L’editor mi telefona la mattina, mentre sono in treno, dicendomi di raggiungerla all’Hotel Meridien, al Lingotto, dove Doris ha dormito la sera prima e dove ci sarà un breve incontro con la stampa e i fotografi prima dell’evento al Salone: Così la conosci. Dovrei essere in primo luogo grata, invece che terrorizzata, perché è raro che in questi casi gli editor delle case editrici si ricordino dei traduttori. Ma questa è una signora gentile, ed è un omaggio quello che mi fa, un gesto elegante e per niente scontato che dà un valore a quei giorni di fatica lenta e molto fisica passati a filtrare il flusso potente delle parole di Doris, un fiume che scorre impetuoso nel mezzo di  un secolo, trasportando i detriti  di un’epoca e delle sue ideologie.

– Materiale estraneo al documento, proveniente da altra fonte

Set: 3d GMC
Species: Rattus norvegicus
Database: Enrichr library TG GATES 2020
Set type: genes differentially expressed in rat or human cells and tissues after a compound
Resource: https://toxico.nibiohn.go.jp/english/

Genes (223):
Rpa1, Polr1f, Trim59, Igf2bp3, Mx2, Hacl1, Gpr146, Pim3, Lyrm2, Hspa4l, Sri, Hspb1, Sall1, Srsf4, Oasl2, Lyplal1, Sesn1, Use1, Alas2, Usp2, Rrs1, Cd68, Ecd, Ncor1, Trmt10b,
Tiparp, Cdca2, Bckdhb, Spc25, Chd1, E2f2, Slfn5, Pprc1, Usp18, Ahctf1, Nusap1, Irf2bp2, Rpa3, Cenpk, Col5a2, Tcf19, Ly6e, Pnpla3, Alas1, Mcm6, Myorg, H1f10, Mef2c, Ero1a, Nr0b2,
Onecut2, Dnph1, Bpgm, Prps2, Ash1l, Eva1a, Ccng2, Traf6, Rarg, Ccna2, Pltp, Snx10, Lpin1, Fam3c, Cemip2, Cdc20, Hmgn3, Esco2, Tpd52, Nup98, Adora1, Tle1, Mfsd2a, Kctd11, Osbpl11,
Tamm41, Ogfod3, Ahnak, Aurkb, Dctpp1, Ifrd1, Zfp622, Stambpl1, Zfp354a, Zfp68, Crot, Cdc50b, Lgals3bp, Hsd3b7, Atp6v0e2, Cpt1a, Ddx60, Itgae, Trak1, RT1-T24-4, L3hypdh, Med29, C18h18orf54, Rufy3, Ube2t,
Riox1, Otub2, Zfp395, Plk2, Slc35a5, Cenpl, Grtp1, Got1, Serf1, Fam13a, Ikzf5, Arf2, Wee1, Aurka, Ube2d1, Khdrbs3, Per2, Fabp2, Nufip2, Cish, Tom1l1, LOC102549942, LOC100911506, Pbk, Tsc22d1,
Tsku, Cenpq, Trim25, Mad2l1, Ppan, Spink1, Ift38, Mal2, Tnfaip8l1, Pclaf, Rprm, Tnfsf13, Cdca8, Zfp317, Cbr4, Fabp5, Pf4, Cenpw, Fkbp3, Klrg1, Tsc22d3, Zdhhc2, Cyb561a3, Zdhhc23, Mnd1,
Dock6, Fgl2, Dcph1, Rnf152, Itga1, Vcf2, Ptprc, Ifit3, Isg15, Adamts1, Alox15, Pttg1, Bhlhe40, Ip6k2, Gmnn, Nuf2, Kank2, Ndc1, Mybl1, Rfc4, Kcnk5, Sdc4, Lgals9, Rarb, Dguok,
Dut, Hes1, TRIM30E-PS1, Pusl1, Xtbd1, LOC100366216, Ythdf2, Cks2, Arhgef26, Nol8, Zmym6, Cklf, Pnn, Tnfaip2, Irf7, Mbp, Spc24, Ammecr1l, Foxo3, Obp3, Parp16, Aktip, Vps37b, Ipo11, Cdca5l1,
St3gal1, Pla2g2d, Atxn1l, Ect2, Helz2, Cdkn2d, Ptgis, Pira2, Rora, Mx1, Pde4b, Tk1, Itgb3bp, Mpzl2, Gadd45g, Bmp4, Serpina5, Hbb-b1, Cert1, Foxk2, H2ax, Bub1, Pex10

Sulla spianata del Lingotto c’è il solito viavai di studenti e scolaresche vocianti che l’attraversano in questi giorni, un caldo quasi afoso e sicuramente eccessivo per maggio, e le file dei visitatori non professionali che attendono alle casse. La vedo appena entrata, sulla sinistra nell’atrio, un po’ insaccata nel divano beige, le ginocchia divaricate come tengono a volte le donne passata una certa età, quando si possono permettere l’indecenza di essere naturali. La stessa posa sgraziata che ha in una delle foto scattate il giorno del Nobel, qualche anno dopo, dove siede scarmigliata sui gradini davanti alla porta di casa, dopo essere entrata a posare le borse coi carciofi in cucina: una priorità da massaia prima di concedersi agli obiettivi e ai microfoni. Uno sberleffo alla solennità del momento. Che cosa è stato davvero importante per la sua scrittura, signora Lessing? L’acquisto di una lavatrice.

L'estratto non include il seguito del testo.